# [WORK REQUEST]
Return the lines from the start of the data through the line with "2. 1,4-dihydroxy-2-naphthoate octaprenyltransferase, EC". Include both of those lines and no others.

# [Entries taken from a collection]
Protein biosynthesis > ribosome biogenesis > small ribosomal subunit (SSU) > SSU proteome > component RPS19
Oryza brachyantha, MapMan bin assignment (PLAZA 5.0)

Identifier: 17.1.3.1.21
Parent terms: is a Protein biosynthesis > ribosome biogenesis > small ribosomal subunit (SSU) > SSU proteome

Genes assigned to this bin (2):
- LOC102700604 (40S ribosomal protein S19)
- LOC102711730 (40S ribosomal protein S19-like)
1. UTP:alpha-D-glucose-1-phosphate uridylyltransferase, EC 2.7.7.9
   UTP + Glucose-1-phosphate <-> PPi + UDP-glucose  (cytosol)
   Genes: galU
2. 2,5-dioxopentanoate:NADP+ 5-oxidoreductase, EC 1.2.1.26, 1.2.1.3
   H2O + NADP + 2,5-Dioxopentanoate -> NADPH + 2-Oxoglutarate + 2 H+  (cytosol)
Subsystem: Pentose and glucuronate interconversions

1. GTP 7,8-8,9-dihydrolase, EC 3.5.4.16
   H2O + GTP -> Formate + H+ + 7,8-Dihydroneopterin 3'-triphosphate  (cytosol)
   Genes: mptA
2. 1,4-dihydroxy-2-naphthoate octaprenyltransferase, EC 2.5.1.74
   1-4-Dihydroxy-2-naphthoate + Farnesylfarnesylgeraniol -> CO2 + PPi + 2-Demethylmenaquinol 8  (cytosol)
Subsystem: superpathway of chorismate metabolism

1. UDPglucose 4-epimerase, EC 5.1.3.2
   UDP-glucose <-> UDP-galactose  (cytosol)
   Genes: MBUR_RS08165 and MBUR_RS10470 and MBUR_RS08160 and MBUR_RS10535
2. UTP:alpha-D-galactose-1-phosphate uridylyltransferase, EC 2.7.7.10
   UTP + D-Galactose 1-phosphate <-> PPi + UDP-galactose  (cytosol)
   Genes: MBUR_RS02200
Subsystem: Galactose metabolism

1. NADH dehydrogenase (ubiquinone-8 & 3.5 protons), EC 1.6.5.3
   NADH [cytosol] + 4.5 H+ [cytosol] + Ubiquinone-8 [cytosol] <-> NAD [cytosol] + 3.5 H+ [extracellular space] + Ubiquinol-8 [cytosol]
   Genes: fpoM and fpoH and MBUR_RS06635 and fpoK and fpoL and fpoB and fpoD and fpoN
Subsystem: Oxidoreduction of electron transfer metabolites

1. beta-D-Glucose 1-phosphate 1,6-phosphomutase, EC 5.4.2.6
   beta-D-Glucose 1-phosphate <-> beta-D-Glucose 6-phosphate  (cytosol)
   Genes: MBUR_RS01910
2. CTP:alpha-D-glucose-1-phosphate cytidylyltransferase, EC 2.7.7.33
   CTP + Glucose-1-phosphate <-> PPi + CDP-glucose  (cytosol)
   Genes: rfbF
Subsystem: Starch and sucrose metabolism

1. Farnesyl diphosphate:Isopentenyl diphosphate farnesyl cistransferase, EC 2.5.1.-
   Isopentenyldiphosphate + Farnesyldiphosphate -> PPi + H+ + trans,trans,cis-Geranylgeranyl diphosphate  (cytosol)
   Genes: MBUR_RS13090
Subsystem: rubber biosynthesis

1. L-cysteinylglycine dipeptidase, EC 3.4.11.1, 3.4.11.2, 3.4.11.23
   H2O + Cys-Gly <-> Glycine + L-Cysteine  (cytosol)
   Genes: map or MBUR_RS00170
2. glutathione gamma-glutamylaminopeptidase, EC 2.3.2.2, 3.4.19.13
   L-Glutamate + Cys-Gly -> H2O + GSH  (cytosol)
Subsystem: Glutathione metabolism

1. S-adenosyl-L-methionine:uroporphyrinogen-III C-methyltransferase, EC 2.1.1.107
   S-Adenosyl-L-methionine + UroporphyrinogenIII <-> S-Adenosyl-homocysteine + H+ + Precorrin 1  (cytosol)
   Genes: cobA
2. S-adenosyl-L-methionine:precorrin-1 C-methyltransferase, EC 2.1.1.107
   S-Adenosyl-L-methionine + Precorrin 1 <-> S-Adenosyl-homocysteine + Precorrin 2  (cytosol)
   Genes: cobA
Subsystem: adenosylcobalamin biosynthesis II (aerobic)

1. Acetoacetate:CoA ligase (AMP-forming), EC 6.2.1.16
   ATP + CoA + Acetoacetate -> PPi + AMP + H+ + Acetoacetyl-CoA  (cytosol)
   Genes: MBUR_RS03365
Subsystem: Butanoate metabolism
Organism: Jannaschia CCS1, genome GCF_000013565.1 (Alphaproteobacteria); 3 of 6 orthologous groups of one pathway present.

- PpsA, Phosphoenolpyruvate synthase/pyruvate phosphate dikinase (COG0574; EC 2.7.9.1;EC 2.7.9.2): JANN_RS13830 (WP_011455851.1, 845 aa)
- PckA, Phosphoenolpyruvate carboxykinase, ATP-dependent (COG1866; EC 4.1.1.49): JANN_RS02715 (WP_011453661.1, 535 aa)
- SuhB, Archaeal fructose-1,6-bisphosphatase (COG0483; EC 3.1.3.11): JANN_RS02050 (WP_011453528.1, 260 aa), JANN_RS05220 (WP_011454152.1, 264 aa), JANN_RS06270 (WP_011454357.1, 265 aa), JANN_RS06930 (WP_011454490.1, 260 aa)
Not found in this genome: PckG (COG1274), Fbp (COG0158), FbpC (COG3855)

Pathway or system: Gluconeogenesis.
Gluconeogenesis in Pseudoclavibacter Marseille-Q3772

Genome GCF_916618895.1 (Actinomycetota); 2 of 6 orthologous groups present.

- PckG, Phosphoenolpyruvate carboxykinase, GTP-dependent (COG1274; EC 4.1.1.32): LG370_RS03810 (WP_225751492.1, 613 aa), LG370_RS04655 (WP_066082569.1, 621 aa)
- SuhB, Archaeal fructose-1,6-bisphosphatase (COG0483; EC 3.1.3.11): LG370_RS00940 (WP_225750973.1, 275 aa), LG370_RS06975 (WP_225752048.1, 296 aa)
Not found in this genome: PpsA (COG0574), PckA (COG1866), Fbp (COG0158), FbpC (COG3855)
# Basal transcription factors - Ogataea parapolymorpha
KEGG pathway opa03022
Organism: Ogataea parapolymorpha (Eukaryotes > Fungi > Ascomycetes > Pichiomycetes)
Class: Genetic Information Processing > Transcription

## Genes
HPODL_05233: Transcription factor IIA, alpha/beta subunit [K03122]
HPODL_04738: Transcription initiation factor IIA small subunit [K03123]
HPODL_03871: Transcription initiation factor IIB [K03124]
HPODL_01164: TATA-box-binding protein [K03120]
HPODL_02718: Transcription initiation factor TFIID, subunit TAF1 [K23358; EC 2.3.1.48]
HPODL_03104: TFIID subunit, involved in RNA polymerase II transcription initiation [K03128]
HPODL_04182: Transcription initiation factor TFIID subunit 7 [K03132]
HPODL_03154: Transcription initiation factor TFIID subunit 8 [K14649]
HPODL_01176: Transcription initiation factor TFIID subunit 10 [K03134]
HPODL_01259: putative transcription initiation factor TFIID subunit [K03130]
HPODL_01591: Transcription initiation factor TFIID subunit 12 [K03126]
HPODL_02688: Transcription initiation factor TFIID subunit 6 [K03131]
HPODL_02169: transcription initiation factor TFIID subunit 9 [K03133]
HPODL_03728: Transcription initiation factor TFIID subunit 14 [K03140]
HPODL_04350: hypothetical protein [K03135]
HPODL_00101: Transcription initiation factor TFIID subunit 13 [K03127]
HPODL_02967: Nucleolar protein 3 [K14651]
HPODL_03922: hypothetical protein [K03136]
HPODL_01356: Transcription initiation factor IIE subunit beta [K03137]
HPODL_03753: TFIIF (Transcription Factor II) largest subunit [K03138]
HPODL_01522: transcription initiation factor TFIIF beta subunit [K03139; EC 5.6.2.-]
HPODL_01026: RNA polymerase II transcription initiation/nucleotide excision repair factor TFIIH, subunit TFB1 [K03141]
HPODL_03706: Suppressor of stem-loop protein 1 [K03142]
HPODL_01646: RNA polymerase II transcription initiation/nucleotide excision repair factor TFIIH, subunit TFB4 [K03143]
HPODL_04144: RNA polymerase II transcription factor B subunit 2 [K03144]
HPODL_00461: DNA repair helicase RAD25 [K10843; EC 5.6.2.4]
HPODL_01089: DNA repair helicase RAD3 [K10844; EC 5.6.2.3]
HPODL_05230: hypothetical protein [K10845]
HPODL_01731: Serine/threonine-protein kinase KIN28 [K02202; EC 2.7.11.22, 2.7.11.23]
HPODL_02425: RNA polymerase II transcription factor B subunit 3 [K10842]
HPODL_02578: Cyclin associated with protein kinase Kin28p [K06634]
11. 3-oxoacyl-[acyl-carrier-protein] synthase (n-C16:0), EC 2.3.1.86
   H+ + Malonyl-[acyl-carrier protein] + Myristoyl-ACP (n-C14:0ACP) → 3-Oxohexadecanoyl-[acyl-carrier protein] + Acyl carrier protein + CO2  (cytosol)
   Genes: WP_040270114.1 or WP_040271721.1 or WP_040272307.1

12. 3-oxoacyl-[acyl-carrier-protein] reductase (n-C16:0), EC 2.3.1.86
   3-Oxohexadecanoyl-[acyl-carrier protein] + H+ + Nicotinamide adenine dinucleotide phosphate - reduced ⇌ R-3-hydroxypalmitoyl-[acyl-carrier protein] + Nicotinamide adenine dinucleotide phosphate  (cytosol)
   Genes: WP_040270485.1 or WP_040270933.1 or WP_040272246.1 or WP_084723457.1

13. 3-hydroxyacyl-[acyl-carrier-protein] dehydratase (n-C16:0), EC 4.2.1.59
   R-3-hydroxypalmitoyl-[acyl-carrier protein] → H2O + Trans-Hexadec-2-enoyl-[acyl-carrier protein]  (cytosol)

14. Enoyl-[acyl-carrier-protein] reductase (NADPH) (n-C16:0), EC 1.3.1.10
   H+ + Nicotinamide adenine dinucleotide phosphate - reduced + Trans-Hexadec-2-enoyl-[acyl-carrier protein] → Nicotinamide adenine dinucleotide phosphate + Palmitoyl-ACP (n-C16:0ACP)  (cytosol)

15. 3-oxoacyl-[acyl-carrier-protein] synthase (n-C18:0), EC 2.3.1.41
   H+ + Malonyl-[acyl-carrier protein] + Palmitoyl-ACP (n-C16:0ACP) → 3-Oxooctadecanoyl-[acyl-carrier protein] + Acyl carrier protein + CO2  (cytosol)
   Genes: WP_040270114.1 or WP_040271721.1 or WP_040272307.1

16. 3-oxoacyl-[acyl-carrier-protein] reductase (n-C18:0), EC 1.1.1.100
   3-Oxooctadecanoyl-[acyl-carrier protein] + H+ + Nicotinamide adenine dinucleotide phosphate - reduced ⇌ (R)-3-Hydroxyoctadecanoyl-[acyl-carrier protein] + Nicotinamide adenine dinucleotide phosphate  (cytosol)
   Genes: WP_040270485.1 or WP_040270933.1 or WP_040272246.1 or WP_084723457.1

17. 3-hydroxyacyl-[acyl-carrier-protein] dehydratase (n-C18:0), EC 4.2.1.61
   (R)-3-Hydroxyoctadecanoyl-[acyl-carrier protein] → H2O + Trans-octadec-2-enoyl-[acyl-carrier protein]  (cytosol)

18. Enoyl-[acyl-carrier-protein] reductase (NADPH) (n-C18:0), EC 1.3.1.10
   H+ + Nicotinamide adenine dinucleotide phosphate - reduced + Trans-octadec-2-enoyl-[acyl-carrier protein] → Nicotinamide adenine dinucleotide phosphate + Octadecanoyl-ACP (n-C18:0ACP)  (cytosol)

19. Acyl-[acyl-carrier-protein] synthetase  (n-C14:1), EC 6.2.1.20
   Acyl carrier protein + ATP + Tetradecenoate (n-C14:1) → AMP + Diphosphate + Cis-tetradec-7-enoyl-[acyl-carrier protein] (n-C14:1)  (cytosol)
   Genes: WP_052809824.1

20. 3-oxoacyl-[acyl-carrier-protein] synthase (n-C16:1), EC 2.3.1.41
   H+ + Malonyl-[acyl-carrier protein] + Cis-tetradec-7-enoyl-[acyl-carrier protein] (n-C14:1) → 3-oxo-cis-palm-9-eoyl-[acyl-carrier protein] + Acyl carrier protein + CO2  (cytosol)
   Genes: WP_040270114.1 or WP_040271721.1 or WP_040272307.1

21. 3-oxoacyl-[acyl-carrier-protein] reductase (n-C16:1), EC 1.1.1.100
   3-oxo-cis-palm-9-eoyl-[acyl-carrier protein] + H+ + Nicotinamide adenine dinucleotide phosphate - reduced → (R)-3-hydroxy-cis-palm-9-eoyl-[acyl-carrier protein] + Nicotinamide adenine dinucleotide phosphate  (cytosol)
   Genes: WP_040270485.1 or WP_040270933.1 or WP_040272246.1 or WP_084723457.1

22. 3-hydroxyacyl-[acyl-carrier-protein] dehydratase (n-C16:1), EC 4.2.1.61
   (R)-3-hydroxy-cis-palm-9-eoyl-[acyl-carrier protein] → H2O + Trans-3-cis-9-palmitoleoyl-[acyl-carrier protein]  (cytosol)

23. Enoyl-[acyl-carrier-protein] reductase (NADPH) (n-C16:1), EC 1.3.1.10
   H+ + Nicotinamide adenine dinucleotide phosphate - reduced + Trans-3-cis-9-palmitoleoyl-[acyl-carrier protein] → Cis-hexadec-9-enoyl-[acyl-carrier protein] (n-C16:1) + Nicotinamide adenine dinucleotide phosphate  (cytosol)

# [ANSWER BOX]
Protein biosynthesis > ribosome biogenesis > small ribosomal subunit (SSU) > SSU proteome > component RPS19
Oryza brachyantha, MapMan bin assignment (PLAZA 5.0)

Identifier: 17.1.3.1.21
Parent terms: is a Protein biosynthesis > ribosome biogenesis > small ribosomal subunit (SSU) > SSU proteome

Genes assigned to this bin (2):
- LOC102700604 (40S ribosomal protein S19)
- LOC102711730 (40S ribosomal protein S19-like)
1. UTP:alpha-D-glucose-1-phosphate uridylyltransferase, EC 2.7.7.9
   UTP + Glucose-1-phosphate <-> PPi + UDP-glucose  (cytosol)
   Genes: galU
2. 2,5-dioxopentanoate:NADP+ 5-oxidoreductase, EC 1.2.1.26, 1.2.1.3
   H2O + NADP + 2,5-Dioxopentanoate -> NADPH + 2-Oxoglutarate + 2 H+  (cytosol)
Subsystem: Pentose and glucuronate interconversions

1. GTP 7,8-8,9-dihydrolase, EC 3.5.4.16
   H2O + GTP -> Formate + H+ + 7,8-Dihydroneopterin 3'-triphosphate  (cytosol)
   Genes: mptA
2. 1,4-dihydroxy-2-naphthoate octaprenyltransferase, EC 2.5.1.74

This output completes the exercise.